Accountability Cannot Be Selective

The Chinatown Memorial proves that municipal governments have the capacity, the resources, and the historical records required to confront their past institutional evils. Acknowledging the targeted destruction of an immigrant neighborhood is a massive victory for justice in Orange County.

The state-sanctioned destruction of Santa Ana’s Chinatown was an overnight act of targeted municipal displacement with no recorded direct fatalities, whereas the displacement and death of Native Americans in Orange County was a century-long demographic collapse driven by forced labor, introduced diseases, and systemic violence that impacted thousands of people.

Prior to 1769, an estimated 5,000 Tongva lived in about 100 regional villages across the Los Angeles basin and northern Orange County, alongside thousands of Acjachemen in southern Orange County. By the late 1800s, both tribes were entirely dispossessed of their ancestral lands, leaving virtually no tribal land trust or recognized sovereign reservation space within Orange County borders.

The local death toll was heavily documented by Spanish priests. At Mission San Juan Capistrano alone, which drew primarily from the Acjachemen population, church records note 3,153 recorded indigenous deaths against 4,317 baptisms. These deaths were primarily caused by introduced European diseases (like measles and smallpox), abysmal living conditions, and forced labor.

Following American statehood, state-subsidized militias and settlers actively hunted, murdered, and enslaved Native Americans. Statewide, the indigenous population plummeted from roughly 150,000 to just 30,000. While the most explicit massacres occurred in Central and Northern California, Native people in Orange County were legally stripped of basic rights, forced into indentured servitude under local ranchers, or driven completely into hiding to survive.

At its peak in the 1890s, Santa Ana’s Chinatown housed an estimated 200 residents and none of them were killed when Chinatown was burned down. resident named Wong Woh Ye was quarantined outside the neighborhood due to a leprosy scare, and the remaining residents were cleared out before the structures were torched.

Ignoring the foundational displacement of the Acjachemen and Tongva implies that some historical injustices are worth correcting while others are too inconvenient to name.

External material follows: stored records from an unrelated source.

[Genes]
* PIK3C3 (110128186): phosphatidylinositol 3-kinase [K00914; EC 2.7.1.137]
* PIK3CA (110128409): phosphatidylinositol-4,5-bisphosphate 3-kinase catalytic subunit alpha/beta/delta [K00922; EC 2.7.1.153]
* PIK3CD (110133401): phosphatidylinositol-4,5-bisphosphate 3-kinase catalytic subunit alpha/beta/delta [K00922; EC 2.7.1.153]
* PIK3R3 (110127085): phosphoinositide-3-kinase regulatory subunit alpha/beta/delta [K02649]
* PIK3R2 (110131686): phosphoinositide-3-kinase regulatory subunit alpha/beta/delta [K02649]
* PIK3R1 (110151992): phosphoinositide-3-kinase regulatory subunit alpha/beta/delta [K02649]
* PRKCA (110126191): classical protein kinase C alpha type [K02677; EC 2.7.11.13]
* PSMA1 (110141970): 20S proteasome subunit alpha 6 [K02725; EC 3.4.25.1]
* PSMA2 (110134815): 20S proteasome subunit alpha 2 [K02726; EC 3.4.25.1]
* PSMA3 (110126513): 20S proteasome subunit alpha 7 [K02727; EC 3.4.25.1]
* PSMA4 (110131340): 20S proteasome subunit alpha 3 [K02728; EC 3.4.25.1]
* PSMA6 (110122851): 20S proteasome subunit alpha 1 [K02730; EC 3.4.25.1]
* PSMA7 (110142095): 20S proteasome subunit alpha 4 [K02731; EC 3.4.25.1]
* PSMA8 (110145151): 20S proteasome subunit alpha 4 [K02731; EC 3.4.25.1]
* PSMB1 (110135056): 20S proteasome subunit beta 6 [K02732; EC 3.4.25.1]
* PSMB2 (110129083): 20S proteasome subunit beta 4 [K02734; EC 3.4.25.1]
* PSMB3 (110128662): 20S proteasome subunit beta 3 [K02735; EC 3.4.25.1]
* PSMB4 (110125359): 20S proteasome subunit beta 7 [K02736; EC 3.4.25.1]
* PSMB5 (110147876): 20S proteasome subunit beta 5 [K02737; EC 3.4.25.1]
* PSMB6 (110150165): 20S proteasome subunit beta 1 [K02738; EC 3.4.25.1]
* PSMB7 (110123847): 20S proteasome subunit beta 2 [K02739; EC 3.4.25.1]
* PSMD2 (110128909): 26S proteasome regulatory subunit N1 [K03028]
* PSMD4 (110125377): 26S proteasome regulatory subunit N10 [K03029]
* PSMD14 (110132849): 26S proteasome regulatory subunit N11 [K03030]
* PSMD8 (110129940): 26S proteasome regulatory subunit N12 [K03031]
* PSMD3 (110135172): 26S proteasome regulatory subunit N3 [K03033]
* PSMD12 (110146444): 26S proteasome regulatory subunit N5 [K03035]
* PSMD11 (110140313): 26S proteasome regulatory subunit N6 [K03036]
* PSMD6 (110133262): 26S proteasome regulatory subunit N7 [K03037]
* PSMD7 (110122664): 26S proteasome regulatory subunit N8 [K03038]
* PSMD13 (110149607): 26S proteasome regulatory subunit N9 [K03039]
* PSMC2 (110132641): 26S proteasome regulatory subunit T1 [K03061]
* PSMC1 (110141783): 26S proteasome regulatory subunit T2 [K03062]
* PSMC4 (110150173): 26S proteasome regulatory subunit T3 [K03063]
* PSMC6 (110139498): 26S proteasome regulatory subunit T4 [K03064]
* PSMC3 (110123186): 26S proteasome regulatory subunit T5 [K03065]
* PSMC5 (110125879): 26S proteasome regulatory subunit T6 [K03066]
* TBP (110135055): transcription initiation factor TFIID TATA-box-binding protein [K03120]
* TBPL2 (110135284): transcription initiation factor TFIID TATA-box-binding protein [K03120]
* TBPL1 (110147076): transcription initiation factor TFIID TATA-box-binding protein [K03120]
* GTF2B (110135252): transcription initiation factor TFIIB [K03124]
* TRAF2 (110134091): TNF receptor-associated factor 2 [K03173; EC 2.3.2.27]
* CACNA1A (110133314): voltage-dependent calcium channel P/Q type alpha-1A [K04344]
* MAP3K5 (110140316): mitogen-activated protein kinase kinase kinase 5 [K04426; EC 2.7.11.25]
* MAPK9 (110124700): mitogen-activated protein kinase 8/9/10 (c-Jun N-terminal kinase) [K04440; EC 2.7.11.24]
* MAPK10 (110142760): mitogen-activated protein kinase 8/9/10 (c-Jun N-terminal kinase) [K04440; EC 2.7.11.24]
* MAPK8 (110152500): mitogen-activated protein kinase 8/9/10 (c-Jun N-terminal kinase) [K04440; EC 2.7.11.24]
* AKT1 (110139687): RAC serine/threonine-protein kinase [K04456; EC 2.7.11.1]
* AKT3 (110144907): RAC serine/threonine-protein kinase [K04456; EC 2.7.11.1]
* AKT2 (110150104): RAC serine/threonine-protein kinase [K04456; EC 2.7.11.1]
* GRM1 (110140164): metabotropic glutamate receptor 1 [K04603]
* 110145442: guanine nucleotide-binding protein G(q) subunit alpha [K04634]
* SP1 (110138233): transcription factor Sp1 [K04684]
* KCNC3 (110133136): potassium voltage-gated channel Shaw-related subfamily C member 3 [K04889]
* ITPR1 (110151444): inositol 1,4,5-triphosphate receptor type 1 [K04958]
* ITPR2 (110138844): inositol 1,4,5-triphosphate receptor type 2 [K04959]
* ITPR3 (110130147): inositol 1,4,5-triphosphate receptor type 3 [K04960]
* RYR1 (110129955): ryanodine receptor 1 [K04961]
* TRPC3 (110150249): transient receptor potential cation channel subfamily C member 3 [K04966]
* GRIA1 (110124337): glutamate receptor 1 [K05197]
* GRIA2 (110127815): glutamate receptor 2 [K05198]
* GRIA3 (110124647): glutamate receptor 3 [K05199]
* GRIN1 (110134097): glutamate receptor ionotropic, NMDA 1 [K05208]
* GRIN2A (110145748): glutamate receptor ionotropic, NMDA 2A [K05209]
* GRIN2B (110121552): glutamate receptor ionotropic, NMDA 2B [K05210]
* GRIN2C (110124245): glutamate receptor ionotropic, NMDA 2C [K05211]
* GRIN2D (110134178): glutamate receptor ionotropic, NMDA 2D [K05212]
* GRIN3A (110127422): glutamate receptor ionotropic, NMDA 3A [K05213]
* GRIN3B (110135343): glutamate receptor ionotropic, NMDA 3B [K05214]
* SLC1A6 (110142720): solute carrier family 1 (high affinity glutamate/aspartate transporter), member 6 [K05617]
* ATP2A2 (110130497): P-type Ca2+ transporter type 2A [K05853; EC 7.2.2.10]
* ATP2A3 (110143411): P-type Ca2+ transporter type 2A [K05853; EC 7.2.2.10]
* ATP2A1 (110147827): P-type Ca2+ transporter type 2A [K05853; EC 7.2.2.10]
* PLCB2 (110124038): phosphatidylinositol phospholipase C, beta [K05858; EC 3.1.4.11]
* PLCB1 (110140950): phosphatidylinositol phospholipase C, beta [K05858; EC 3.1.4.11]
* PLCB3 (110143609): phosphatidylinositol phospholipase C, beta [K05858; EC 3.1.4.11]
* PLCB4 (110145719): phosphatidylinositol phospholipase C, beta [K05858; EC 3.1.4.11]
* VDAC1 (110146935): voltage-dependent anion channel protein 1 [K05862]
* SLC25A6 (110129976): solute carrier family 25 (mitochondrial adenine nucleotide translocator), member 4/5/6/31 [K05863]
* SLC25A5 (110133870): solute carrier family 25 (mitochondrial adenine nucleotide translocator), member 4/5/6/31 [K05863]
* SLC25A4 (110134453): solute carrier family 25 (mitochondrial adenine nucleotide translocator), member 4/5/6/31 [K05863]
* SLC25A31 (110152875): solute carrier family 25 (mitochondrial adenine nucleotide translocator), member 4/5/6/31 [K05863]
* RBPJ (110139633): recombining binding protein suppressor of hairless [K06053]
* RBPJL (110149073): recombining binding protein suppressor of hairless [K06053]
* RELN (110132643): reelin [K06249; EC 3.4.21.-]
* ADRM1 (110142088): 26S proteasome regulatory subunit N13 [K06691]
* PSMD9 (110130485): 26S proteasome regulatory subunit N4 [K06693]
* MTOR (110136357): serine/threonine-protein kinase mTOR [K07203; EC 2.7.11.1]
* NFYA (110146752): nuclear transcription factor Y, alpha [K08064]
* ULK2 (110138529): serine/threonine-protein kinase ULK2 [K08269; EC 2.7.11.1]
* ATG13 (110130065): autophagy-related protein 13 [K08331]
* PIK3R4 (110138013): phosphoinositide-3-kinase, regulatory subunit 4 [K08333; EC 2.7.11.1]
* BECN2 (110122482): beclin [K08334]
* BECN1 (110133830): beclin [K08334]
* RORA (110137611): RAR-related orphan receptor alpha [K08532]
* 110125735: cytochrome c, somatic [K08738]
* CYCS (110127588): cytochrome c [K08738]
* 139039020: cytochrome c [K08738]
* ERN1 (110144924): serine/threonine-protein kinase/endoribonuclease IRE1 [K08852; EC 2.7.11.1, 3.1.26.-]
* 110132105: AFG3 family protein [K08956; EC 3.4.24.-]
* AFG3L2 (110150665): AFG3 family protein [K08956; EC 3.4.24.-]
* XBP1 (110126791): X box-binding protein 1 [K09027]
* MYOD1 (110144751): myogenic factor 3 [K09064]
* PPIF (110127751): peptidyl-prolyl isomerase F (cyclophilin D) [K09565; EC 5.2.1.8]
* SEM1 (110122360): 26 proteasome complex subunit DSS1 [K10881]
* KAT5 (110145933): histone acetyltransferase HTATIP [K11304; EC 2.3.1.48]
* 110124220: ataxin-3 [K11863; EC 3.4.22.-]
* ATXN3 (110126348): ataxin-3 [K11863; EC 3.4.22.-]
* NOP56 (110145840): nucleolar protein 56 [K14564]
* VDAC2 (110134402): voltage-dependent anion channel protein 2 [K15040]
* VDAC3 (110129775): voltage-dependent anion-selective channel protein 3 isoform X1 [K15041]
* PDYN (110145849): proenkephalin B (prodynorphin) [K15840]
* RB1CC1 (110123747): RB1-inducible coiled-coil protein 1 [K17589]
* TWNK (110122973): twinkle mtDNA helicase [K17680; EC 5.6.2.3]
* ATG14 (110135280): beclin 1-associated autophagy-related key regulator [K17889]
* ATG2A (110136232): autophagy-related protein 2 [K17906]
* ATG2B (110140607): autophagy-related protein 2 [K17906]
* WIPI2 (110125607): autophagy-related protein 18 [K17908]
* WIPI1 (110126183): autophagy-related protein 18 [K17908]
* PUM1 (110130648): pumilio RNA-binding family [K17943]
* PUM2 (110140031): pumilio RNA-binding family [K17943]
* ATXN10 (110142787): ataxin-10 [K19323]
* BEAN1 (110132016): protein BEAN1 [K19324]
* PRKCB (110128474): classical protein kinase C beta type [K19662; EC 2.7.11.13]
* PRKCG (110145265): classical protein kinase C gamma type [K19663; EC 2.7.11.13]
* ATG101 (110131797): autophagy-related protein 101 [K19730]
* VLDLR (110137628): very low-density lipoprotein receptor [K20053]
* DAB1 (110144735): disabled homolog 1 [K20054]
* CIC (110123326): capicua transcriptional repressor [K20225]
* MCU (110138900): calcium uniporter protein, mitochondrial [K20858]
* 110138440: nuclear receptor-binding factor 2 [K21246]
* NRBF2 (139029572): nuclear receptor-binding factor 2 [K21246]
* ULK1 (110145412): serine/threonine-protein kinase ULK1 [K21357; EC 2.7.11.1]
* OMA1 (110145087): metalloendopeptidase OMA1, mitochondrial [K23010; EC 3.4.24.-]
* ATXN1 (110126382): ataxin-1 [K23616]
* ATXN1L (110142571): ataxin-1 [K23616]
* ATXN2 (110139551): ataxin-2 [K23625]
* ATXN2L (110147821): ataxin-2 [K23625]
* FGF14 (110130987): fibroblast growth factor 14 [K23920]
* SPTBN2 (110145983): spectrin beta, non-erythrocytic 2 [K23932]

If Santa Ana truly wishes to build a future rooted in reconciliation, its leaders must recognize that the dirt beneath the new Chinatown monument—and every city building—remains unceded Indigenous territory. True healing cannot stop at the borders of downtown; it must extend to the very origins of the land we live on.

By Art Pedroza

Our Editor, Art Pedroza, worked at the O.C. Register and the OC Weekly and studied journalism at CSUF and UCI. He has lived in Santa Ana for over 30 years and has served on several city and county commissions. When he is not writing or editing Pedroza specializes in risk control and occupational safety. He also teaches part time at Cerritos College and CSUF. Pedroza has an MBA from Keller University.